::: Data listing :::
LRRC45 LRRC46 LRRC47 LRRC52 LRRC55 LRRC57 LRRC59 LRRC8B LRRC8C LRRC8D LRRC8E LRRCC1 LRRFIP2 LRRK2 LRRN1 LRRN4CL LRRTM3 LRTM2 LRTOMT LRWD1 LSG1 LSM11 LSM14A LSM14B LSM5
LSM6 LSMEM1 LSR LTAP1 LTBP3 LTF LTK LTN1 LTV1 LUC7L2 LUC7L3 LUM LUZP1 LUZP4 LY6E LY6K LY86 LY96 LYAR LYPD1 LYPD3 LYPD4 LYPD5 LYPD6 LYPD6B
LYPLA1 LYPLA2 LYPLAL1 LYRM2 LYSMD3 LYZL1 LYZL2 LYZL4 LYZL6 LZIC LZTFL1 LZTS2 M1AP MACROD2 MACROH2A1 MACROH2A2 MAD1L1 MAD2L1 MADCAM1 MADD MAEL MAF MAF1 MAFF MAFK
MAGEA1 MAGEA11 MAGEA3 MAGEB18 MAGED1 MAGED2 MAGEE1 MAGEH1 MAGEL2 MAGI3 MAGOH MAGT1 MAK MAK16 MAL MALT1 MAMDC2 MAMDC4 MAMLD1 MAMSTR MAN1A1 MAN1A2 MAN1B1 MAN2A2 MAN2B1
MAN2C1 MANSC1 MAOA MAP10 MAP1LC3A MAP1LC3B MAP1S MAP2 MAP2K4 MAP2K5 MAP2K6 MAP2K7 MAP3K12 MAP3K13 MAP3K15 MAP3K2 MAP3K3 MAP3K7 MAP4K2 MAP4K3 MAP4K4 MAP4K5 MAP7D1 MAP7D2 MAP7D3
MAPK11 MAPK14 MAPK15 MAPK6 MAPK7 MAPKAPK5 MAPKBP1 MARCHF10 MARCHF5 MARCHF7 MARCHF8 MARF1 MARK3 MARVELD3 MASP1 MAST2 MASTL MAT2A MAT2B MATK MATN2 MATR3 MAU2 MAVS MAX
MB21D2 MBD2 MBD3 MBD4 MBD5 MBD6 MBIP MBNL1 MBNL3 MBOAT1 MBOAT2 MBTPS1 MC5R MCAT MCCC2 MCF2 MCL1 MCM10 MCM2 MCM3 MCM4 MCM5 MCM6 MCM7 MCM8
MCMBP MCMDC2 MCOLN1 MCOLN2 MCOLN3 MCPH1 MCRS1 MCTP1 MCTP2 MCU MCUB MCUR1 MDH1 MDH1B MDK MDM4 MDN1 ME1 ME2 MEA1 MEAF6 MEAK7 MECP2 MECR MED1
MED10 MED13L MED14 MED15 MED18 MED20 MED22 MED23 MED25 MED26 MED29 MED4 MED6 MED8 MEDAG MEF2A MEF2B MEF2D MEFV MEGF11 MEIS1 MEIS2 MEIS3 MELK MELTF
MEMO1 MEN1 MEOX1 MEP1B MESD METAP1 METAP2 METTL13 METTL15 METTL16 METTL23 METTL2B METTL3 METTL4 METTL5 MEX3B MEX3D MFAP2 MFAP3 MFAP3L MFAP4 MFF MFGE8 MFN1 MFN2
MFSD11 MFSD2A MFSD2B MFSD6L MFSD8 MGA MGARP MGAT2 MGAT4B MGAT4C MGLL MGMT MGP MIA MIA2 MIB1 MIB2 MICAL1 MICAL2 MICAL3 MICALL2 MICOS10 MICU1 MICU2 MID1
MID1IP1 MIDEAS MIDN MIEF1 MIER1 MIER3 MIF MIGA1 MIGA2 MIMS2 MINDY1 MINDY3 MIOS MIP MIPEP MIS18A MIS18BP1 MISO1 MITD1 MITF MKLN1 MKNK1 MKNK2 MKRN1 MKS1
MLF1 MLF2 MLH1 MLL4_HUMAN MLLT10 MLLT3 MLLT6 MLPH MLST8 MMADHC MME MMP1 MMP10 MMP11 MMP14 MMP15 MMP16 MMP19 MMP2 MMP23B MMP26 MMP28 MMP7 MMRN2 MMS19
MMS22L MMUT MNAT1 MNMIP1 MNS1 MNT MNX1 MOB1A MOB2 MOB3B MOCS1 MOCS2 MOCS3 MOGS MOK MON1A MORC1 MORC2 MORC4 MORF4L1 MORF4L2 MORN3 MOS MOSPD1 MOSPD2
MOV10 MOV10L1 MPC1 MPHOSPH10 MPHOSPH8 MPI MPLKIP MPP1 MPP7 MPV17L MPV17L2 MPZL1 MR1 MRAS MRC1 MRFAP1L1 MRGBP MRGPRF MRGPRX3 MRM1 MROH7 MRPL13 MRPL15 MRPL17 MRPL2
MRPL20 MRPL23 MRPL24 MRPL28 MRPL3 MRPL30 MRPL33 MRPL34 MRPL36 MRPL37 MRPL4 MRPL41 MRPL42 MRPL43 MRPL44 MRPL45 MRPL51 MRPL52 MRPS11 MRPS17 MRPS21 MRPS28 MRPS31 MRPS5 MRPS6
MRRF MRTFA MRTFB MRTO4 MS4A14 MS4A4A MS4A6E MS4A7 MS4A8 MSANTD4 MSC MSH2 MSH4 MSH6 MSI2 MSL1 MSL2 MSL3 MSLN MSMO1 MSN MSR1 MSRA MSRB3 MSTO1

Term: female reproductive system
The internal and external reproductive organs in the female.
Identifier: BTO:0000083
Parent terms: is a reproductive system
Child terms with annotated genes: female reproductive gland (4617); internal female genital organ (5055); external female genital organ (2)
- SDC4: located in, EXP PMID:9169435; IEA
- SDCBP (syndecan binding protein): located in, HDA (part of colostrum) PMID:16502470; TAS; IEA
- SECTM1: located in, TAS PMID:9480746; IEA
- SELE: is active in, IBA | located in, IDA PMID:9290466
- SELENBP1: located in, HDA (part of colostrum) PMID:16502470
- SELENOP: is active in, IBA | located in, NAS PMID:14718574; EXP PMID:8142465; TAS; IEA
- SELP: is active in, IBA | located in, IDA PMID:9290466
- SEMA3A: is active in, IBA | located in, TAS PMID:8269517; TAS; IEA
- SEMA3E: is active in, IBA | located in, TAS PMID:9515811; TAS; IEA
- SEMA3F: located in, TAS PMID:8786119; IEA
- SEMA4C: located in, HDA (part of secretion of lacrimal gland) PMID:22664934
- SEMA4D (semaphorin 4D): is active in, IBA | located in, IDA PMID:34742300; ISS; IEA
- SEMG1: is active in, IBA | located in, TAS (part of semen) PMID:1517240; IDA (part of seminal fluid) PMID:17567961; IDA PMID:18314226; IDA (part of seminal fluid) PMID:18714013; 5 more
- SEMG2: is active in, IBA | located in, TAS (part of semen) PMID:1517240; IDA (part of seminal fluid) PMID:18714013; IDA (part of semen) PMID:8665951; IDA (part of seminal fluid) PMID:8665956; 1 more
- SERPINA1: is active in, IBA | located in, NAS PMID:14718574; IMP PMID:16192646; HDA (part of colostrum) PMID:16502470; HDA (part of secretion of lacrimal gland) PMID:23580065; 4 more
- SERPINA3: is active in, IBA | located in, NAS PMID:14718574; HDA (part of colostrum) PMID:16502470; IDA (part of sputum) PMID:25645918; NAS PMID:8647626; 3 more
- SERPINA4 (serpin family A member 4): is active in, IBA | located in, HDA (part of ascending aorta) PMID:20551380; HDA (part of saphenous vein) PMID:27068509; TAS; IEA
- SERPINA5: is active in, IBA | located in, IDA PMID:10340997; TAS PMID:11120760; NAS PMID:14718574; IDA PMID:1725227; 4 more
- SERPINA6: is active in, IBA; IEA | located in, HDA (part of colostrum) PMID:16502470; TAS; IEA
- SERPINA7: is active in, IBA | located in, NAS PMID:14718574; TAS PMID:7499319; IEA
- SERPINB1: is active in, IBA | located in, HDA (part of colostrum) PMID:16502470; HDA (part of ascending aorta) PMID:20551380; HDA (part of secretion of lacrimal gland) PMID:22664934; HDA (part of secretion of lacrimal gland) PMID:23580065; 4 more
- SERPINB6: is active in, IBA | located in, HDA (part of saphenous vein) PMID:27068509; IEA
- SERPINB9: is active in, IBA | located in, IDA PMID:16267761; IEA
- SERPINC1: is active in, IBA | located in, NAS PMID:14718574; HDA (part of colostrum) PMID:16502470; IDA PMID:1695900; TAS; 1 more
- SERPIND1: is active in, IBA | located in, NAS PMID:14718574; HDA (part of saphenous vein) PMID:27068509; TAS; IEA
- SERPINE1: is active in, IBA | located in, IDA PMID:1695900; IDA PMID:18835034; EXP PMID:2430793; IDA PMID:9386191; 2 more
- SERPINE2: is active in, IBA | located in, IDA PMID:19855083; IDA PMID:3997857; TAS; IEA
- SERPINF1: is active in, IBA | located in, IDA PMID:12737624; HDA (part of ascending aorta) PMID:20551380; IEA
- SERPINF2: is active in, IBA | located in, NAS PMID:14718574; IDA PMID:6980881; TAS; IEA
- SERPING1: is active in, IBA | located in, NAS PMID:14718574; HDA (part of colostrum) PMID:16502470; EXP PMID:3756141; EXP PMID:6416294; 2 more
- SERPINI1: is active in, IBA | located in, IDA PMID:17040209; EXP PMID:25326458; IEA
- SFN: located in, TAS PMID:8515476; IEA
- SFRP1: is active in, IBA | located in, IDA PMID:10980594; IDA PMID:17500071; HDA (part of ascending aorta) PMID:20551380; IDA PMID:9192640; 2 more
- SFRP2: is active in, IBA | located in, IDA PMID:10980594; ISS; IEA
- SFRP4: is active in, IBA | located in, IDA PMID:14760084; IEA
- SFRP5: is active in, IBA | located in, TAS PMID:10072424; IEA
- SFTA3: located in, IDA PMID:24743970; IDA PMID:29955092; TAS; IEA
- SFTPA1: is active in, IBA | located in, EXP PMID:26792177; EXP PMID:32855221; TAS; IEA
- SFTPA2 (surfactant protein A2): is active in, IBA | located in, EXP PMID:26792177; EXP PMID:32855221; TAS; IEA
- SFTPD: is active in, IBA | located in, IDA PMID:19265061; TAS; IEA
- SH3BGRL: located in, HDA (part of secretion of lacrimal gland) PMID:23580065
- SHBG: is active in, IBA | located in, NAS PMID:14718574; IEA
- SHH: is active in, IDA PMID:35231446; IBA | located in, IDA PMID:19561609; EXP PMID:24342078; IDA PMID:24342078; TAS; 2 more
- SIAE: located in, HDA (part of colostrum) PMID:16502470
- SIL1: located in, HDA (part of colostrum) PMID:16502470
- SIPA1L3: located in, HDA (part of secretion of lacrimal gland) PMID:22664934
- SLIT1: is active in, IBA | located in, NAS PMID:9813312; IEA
:::
About this exercise:
Identify every line above that includes the word "gland", and show those lines.

Solution to the exercise:
Child terms with annotated genes: female reproductive gland (4617); internal female genital organ (5055); external female genital organ (2)
- SEMA4C: located in, HDA (part of secretion of lacrimal gland) PMID:22664934
- SERPINA1: is active in, IBA | located in, NAS PMID:14718574; IMP PMID:16192646; HDA (part of colostrum) PMID:16502470; HDA (part of secretion of lacrimal gland) PMID:23580065; 4 more
- SERPINB1: is active in, IBA | located in, HDA (part of colostrum) PMID:16502470; HDA (part of ascending aorta) PMID:20551380; HDA (part of secretion of lacrimal gland) PMID:22664934; HDA (part of secretion of lacrimal gland) PMID:23580065; 4 more
- SH3BGRL: located in, HDA (part of secretion of lacrimal gland) PMID:23580065
- SIPA1L3: located in, HDA (part of secretion of lacrimal gland) PMID:22664934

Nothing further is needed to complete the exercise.